Marathon des Sables 2004

Fulvio Villano

Domani si parte, il ritrovo del gruppo italiano è all´aeroporto di Milano Malpensa.
Già comincio ad assaporare l´euforia e l´emozione che mi accompagneranno per tutta la durata della gara. Sono ormai mesi che aspetto e mesi che mi alleno duramente. Per me l´allenamento è un po' come il “Foreplay” dell´atto sessuale e culminerá, se tutto va bene, in una esplosione di energia da scaricare interamente in una settimana.
Eccoci finalmente pronti a partire per Ouarzazate. Vecchi amici, nuovi volti di coloro che sono presenti per la prima volta che lasciano trasparire un nervosismo che si puó quasi toccare e che io ben ricordo. Le loro domande a noi “vecchie volpi” sono timide, direi quasi riverenti. Cercano i volti dei noti campioni, li guardano in un rispettoso silenzio pieno di ammirazione, quasi per cercare di captarne i loro segreti. Ci sono poi anche quelli che, forse per mascherare la loro insicurezza, “sbruffonano” elencando prestazioni da far sbalordire. Tra qualche giorno alcuni di loro arriveranno con la coda tra le gambe perché il Deserto rende tutti umili.

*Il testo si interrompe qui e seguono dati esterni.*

Ubiquinone and other terpenoid-quinone biosynthesis - Rhizobium tumorigenes
KEGG pathway rtu00130
Organism: Rhizobium tumorigenes (Prokaryotes > Bacteria > Alphaproteobacteria > Rhizobium)
Class: Metabolism > Metabolism of cofactors and vitamins

Ubiquinone biosynthesis, prokaryotes, chorismate (+ polyprenyl-PP) => ubiquinol (module M00117, partly present):
1. Chorismate <=> 4-Hydroxybenzoate. Reaction R01302. No gene of this genome is placed on this step.
2. 4-Hydroxybenzoate + all-trans-Polyprenyl diphosphate => 4-Hydroxy-3-polyprenylbenzoate. all-trans-Polyprenyl diphosphate + 4-Hydroxybenzoate <=> 4-Hydroxy-3-polyprenylbenzoate + Diphosphate (R05000, EC 2.5.1.39). Catalysed by 4-hydroxybenzoate polyprenyltransferase: ubiA (PR017_02165).
3. 4-Hydroxy-3-polyprenylbenzoate => 2-Polyprenylphenol. Reaction R04985. No gene of this genome is placed on this step.
4. 2-Polyprenylphenol => 2-Polyprenyl-6-hydroxyphenol. Reaction R08768. No gene of this genome is placed on this step.
5. 2-Polyprenyl-6-hydroxyphenol => 2-Polyprenyl-6-methoxyphenol. 2-Polyprenyl-6-hydroxyphenol + S-Adenosyl-L-methionine <=> 2-Polyprenyl-6-methoxyphenol + S-Adenosyl-L-homocysteine (R08769, EC 2.1.1.222). Catalysed by 2-polyprenyl-6-hydroxyphenyl methylase / 3-demethylubiquinone-9 3-methyltransferase: ubiG (PR017_13675).
6. 2-Polyprenyl-6-methoxyphenol => 2-Methoxy-6-all-trans-polyprenyl-1,4-benzoquinol. 2-Polyprenyl-6-methoxyphenol + Oxygen <=> 2-Methoxy-6-all-trans-polyprenyl-1,4-benzoquinol + H2O (R12658, EC 1.14.13.-). Catalysed by 2-octaprenyl-6-methoxyphenol hydroxylase: PR017_06415, PR017_14750.
7. 2-Methoxy-6-all-trans-polyprenyl-1,4-benzoquinol => 5-Methoxy-2-methyl-3-(all-trans-polyprenyl)benzene-1,4-diol. S-Adenosyl-L-methionine + 2-Methoxy-6-all-trans-polyprenyl-1,4-benzoquinol <=> S-Adenosyl-L-homocysteine + 5-Methoxy-2-methyl-3-(all-trans-polyprenyl)benzene-1,4-diol (R09737, EC 2.1.1.201). Catalysed by demethylmenaquinone methyltransferase / 2-methoxy-6-polyprenyl-1,4-benzoquinol methylase: ubiE (PR017_17740).
8. 5-Methoxy-2-methyl-3-(all-trans-polyprenyl)benzene-1,4-diol => 3-Demethylubiquinol. Reaction R12067. No gene of this genome is placed on this step.
9. 3-Demethylubiquinol => Ubiquinol. S-Adenosyl-L-methionine + 3-Demethylubiquinol <=> S-Adenosyl-L-homocysteine + Ubiquinol (R12657, EC 2.1.1.64). Catalysed by 2-polyprenyl-6-hydroxyphenyl methylase / 3-demethylubiquinone-9 3-methyltransferase: ubiG.

Further reactions:
* Chorismate <=> Isochorismate (R01717, EC 5.4.4.2). Catalysed by isochorismate synthase: PR017_20115.
* Demethylmenaquinol => Menaquinol. Demethylmenaquinol + S-Adenosyl-L-methionine <=> Menaquinol + S-Adenosyl-L-homocysteine (R09736, EC 2.1.1.163). Catalysed by demethylmenaquinone methyltransferase / 2-methoxy-6-polyprenyl-1,4-benzoquinol methylase: ubiE.
* Phylloquinone => Phylloquinol. Phylloquinone + NADH + H+ <=> Phylloquinol + NAD+ (R03816, EC 1.6.5.2). Catalysed by NAD(P)H dehydrogenase (quinone): wrbA (PR017_05875); NAD(P)H dehydrogenase (quinone): PR017_08890.
* Menaquinone => Menaquinol. Menaquinone + H+ + NADH <=> Menaquinol + NAD+ (R02964, EC 1.6.5.2). Catalysed by NAD(P)H dehydrogenase (quinone): wrbA; NAD(P)H dehydrogenase (quinone): PR017_08890.
* 4-Hydroxybenzoyl-CoA => 4-Hydroxybenzoate. 4-Hydroxybenzoyl-CoA + H2O <=> 4-Hydroxybenzoate + CoA (R01301, EC 3.1.2.23). Catalysed by 4-hydroxybenzoyl-CoA thioesterase: PR017_11440.
* 2-Polyprenyl-6-methoxyphenol + Oxygen <=> 2-Polyprenyl-6-methoxy-1,4-benzoquinone + H2O (R08773, EC 1.14.13.-). Catalysed by 2-octaprenyl-6-methoxyphenol hydroxylase: PR017_06415, PR017_14750.
* 2-Polyprenyl-6-methoxy-1,4-benzoquinone + S-Adenosyl-L-methionine <=> 2-Polyprenyl-3-methyl-6-methoxy-1,4-benzoquinone + S-Adenosyl-L-homocysteine (R08774). Catalysed by demethylmenaquinone methyltransferase / 2-methoxy-6-polyprenyl-1,4-benzoquinol methylase: ubiE.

Scherzosamente ma anche saggiamente vale il vecchio detto del MdS: “i morti si contano alla fine”.
Cosa difficile da capire per i “non addetti ai lavori” è che durante i prossimi 10 giorni si stringeranno amicizie che dureranno nel tempo e mi tornano alla mente le parole di Zuba (Paolo Zubani) alla mia prima partecipazione che mi diceva che i suoi migliori amici li ha conosciuto lì. Fatto che anch´io posso confermare.
Ho quasi 62 anni, sono alla mia quarta partecipazione e mi ritrovo emozionato come la prima volta, buon segno non avere perso l´entusiasmo e, soprattutto il rispetto per il Deserto. Il rispetto è importante, sei in casa sua, guai a trasgredire alle sue regole!
E´ l´ora dell´imbarco, ci risentiamo dal Campo Base.
Siamo in avvicinamento, stipati in un autobus, in direzione Deserto. Molti ancora non sanno, non si immaginano come sarà l´ultima parte del trasferimento. Ad un punto prestabilito dalla Organizzazione abbandoniamo il confortevole autobus climatizzato per proseguire su camions solitamente adibiti al trasporto di animali. Questo è il primo dei due “points of no return”. Sorpresa per molti, sorrisi, alcuni di imbarazzo, di insicurezza, per altri. Il trasferimento dura una buona mezz´ora durante la quale gli autisti si lanciano in una corsa sfrenata, in competizione l´uno con l´altro, incuranti del fatto che l´equilibrio nel cassone è alquanto precario. Grazie al fatto che siamo pressati come sardine in scatola, riusciamo a sopravvivere, in piedi, a questo primo passo verso una realtà che molti ancora non conoscono.